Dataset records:
——————————

A KEGG organism pathway
Organism: Chryseotalea sp. WA131a (Prokaryotes > Bacteria > Bacteroidota > Chryseotalea)
Only part of this genome's gene assignments is listed here.

Genes:
- KA713_18755: beta-N-acetylhexosaminidase [K12373; EC 3.2.1.52]

The pathway described above: Other glycan degradation - Chryseotalea sp. WA131a
KEGG pathway chrw00511
Class: Metabolism > Glycan biosynthesis and metabolism
A KEGG organism pathway
Organism: Aerococcus sp. Group 1 (Prokaryotes > Bacteria > Bacilli > Aerococcus)
Only part of this genome's gene assignments is listed here.

## Reactions
  Propanoyl phosphate <=> Propanoyl-CoA. Propanoyl-CoA + Orthophosphate <=> Propanoyl phosphate + CoA (R00921, EC 2.3.1.8). Catalysed by phosphate acetyltransferase: pta (HMPREF9243_0683).
  Thiamin diphosphate + 2-Oxobutanoate => 2-(alpha-Hydroxypropyl)thiamine diphosphate. 2-Oxobutanoate + Thiamin diphosphate <=> 2-(alpha-Hydroxypropyl)thiamine diphosphate + CO2 (R10996, EC 1.2.4.4). Catalysed by 2-oxoisovalerate dehydrogenase E1 component subunit alpha: HMPREF9243_2050; 2-oxoisovalerate dehydrogenase E1 component subunit beta: HMPREF9243_2051.
  2-(alpha-Hydroxypropyl)thiamine diphosphate + Enzyme N6-(lipoyl)lysine <=> Enzyme N6-(S-propyldihydrolipoyl)lysine + Thiamin diphosphate (R10997, EC 1.2.4.4). Catalysed by 2-oxoisovalerate dehydrogenase E1 component subunit alpha: HMPREF9243_2050; 2-oxoisovalerate dehydrogenase E1 component subunit beta: HMPREF9243_2051.
  Enzyme N6-(S-propyldihydrolipoyl)lysine => Enzyme N6-(dihydrolipoyl)lysine + Propanoyl-CoA. Propanoyl-CoA + Enzyme N6-(dihydrolipoyl)lysine <=> CoA + Enzyme N6-(S-propyldihydrolipoyl)lysine (R10998, EC 2.3.1.168). Catalysed by 2-oxoisovalerate dehydrogenase E2 component (dihydrolipoyl transacylase): HMPREF9243_2052.
  Enzyme N6-(dihydrolipoyl)lysine => Enzyme N6-(lipoyl)lysine. Enzyme N6-(dihydrolipoyl)lysine + NAD+ <=> Enzyme N6-(lipoyl)lysine + NADH + H+ (R07618, EC 1.8.1.4). Catalysed by dihydrolipoyl dehydrogenase: HMPREF9243_1528, lpdA (HMPREF9243_1600).
  Propanoate <=> Propanoyl-CoA. Acetyl-CoA + Propanoate <=> Acetate + Propanoyl-CoA (R00928, EC 2.8.3.1). Catalysed by propionate CoA-transferase: HMPREF9243_1161.
  Propanoate <=> Propanoyl phosphate. ATP + Propanoate <=> ADP + Propanoyl phosphate (R01353, EC 2.7.2.1). Catalysed by acetate kinase: ackA (HMPREF9243_0953).
  Acetyl-CoA => Malonyl-CoA. ATP + Acetyl-CoA + HCO3- <=> ADP + Orthophosphate + Malonyl-CoA (R00742, EC 6.4.1.2). Catalysed by acetyl-CoA carboxylase, biotin carboxylase subunit: accC (HMPREF9243_0985); acetyl-CoA carboxylase carboxyl transferase subunit alpha: accA (HMPREF9243_0987); acetyl-CoA carboxylase carboxyl transferase subunit beta: accD (HMPREF9243_0986); acetyl-CoA carboxylase biotin carboxyl carrier protein: accB (HMPREF9243_0983).
  2-Hydroxybutanoic acid <=> 2-Oxobutanoate. 2-Hydroxybutanoic acid + NAD+ <=> 2-Oxobutanoate + NADH + H+ (R01000, EC 1.1.1.27). Catalysed by L-lactate dehydrogenase: HMPREF9243_0564, HMPREF9243_0952.
  Glycerone phosphate => Methylglyoxal. Glycerone phosphate <=> Methylglyoxal + Orthophosphate (R01016, EC 4.2.3.3). Catalysed by methylglyoxal synthase: mgsA (HMPREF9243_0809).
  Propane-1,2-diol <=> (S)-Lactaldehyde. Propane-1,2-diol + NAD+ <=> (S)-Lactaldehyde + NADH + H+ (R02257, EC 1.1.1.77). Catalysed by lactaldehyde reductase: fucO (HMPREF9243_0028).
  (S)-Lactate <=> Lactoyl-CoA. Lactoyl-CoA + Propanoate <=> (S)-Lactate + Propanoyl-CoA (R01449, EC 2.8.3.1). Catalysed by propionate CoA-transferase: HMPREF9243_1161.

Name of this pathway: Propanoate metabolism - Aerococcus sp. Group 1
KEGG pathway aur00640
Class: Metabolism > Carbohydrate metabolism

——————————

Description of the task: Repeat, exactly as they stand above, the lines from the line with "Class: Metabolism > Glycan" to the line with "Propanoyl phosphate <=>", both lines included.

Answer to this problem:
Class: Metabolism > Glycan biosynthesis and metabolism
A KEGG organism pathway
Organism: Aerococcus sp. Group 1 (Prokaryotes > Bacteria > Bacilli > Aerococcus)
Only part of this genome's gene assignments is listed here.

## Reactions
  Propanoyl phosphate <=> Propanoyl-CoA. Propanoyl-CoA + Orthophosphate <=> Propanoyl phosphate + CoA (R00921, EC 2.3.1.8). Catalysed by phosphate acetyltransferase: pta (HMPREF9243_0683).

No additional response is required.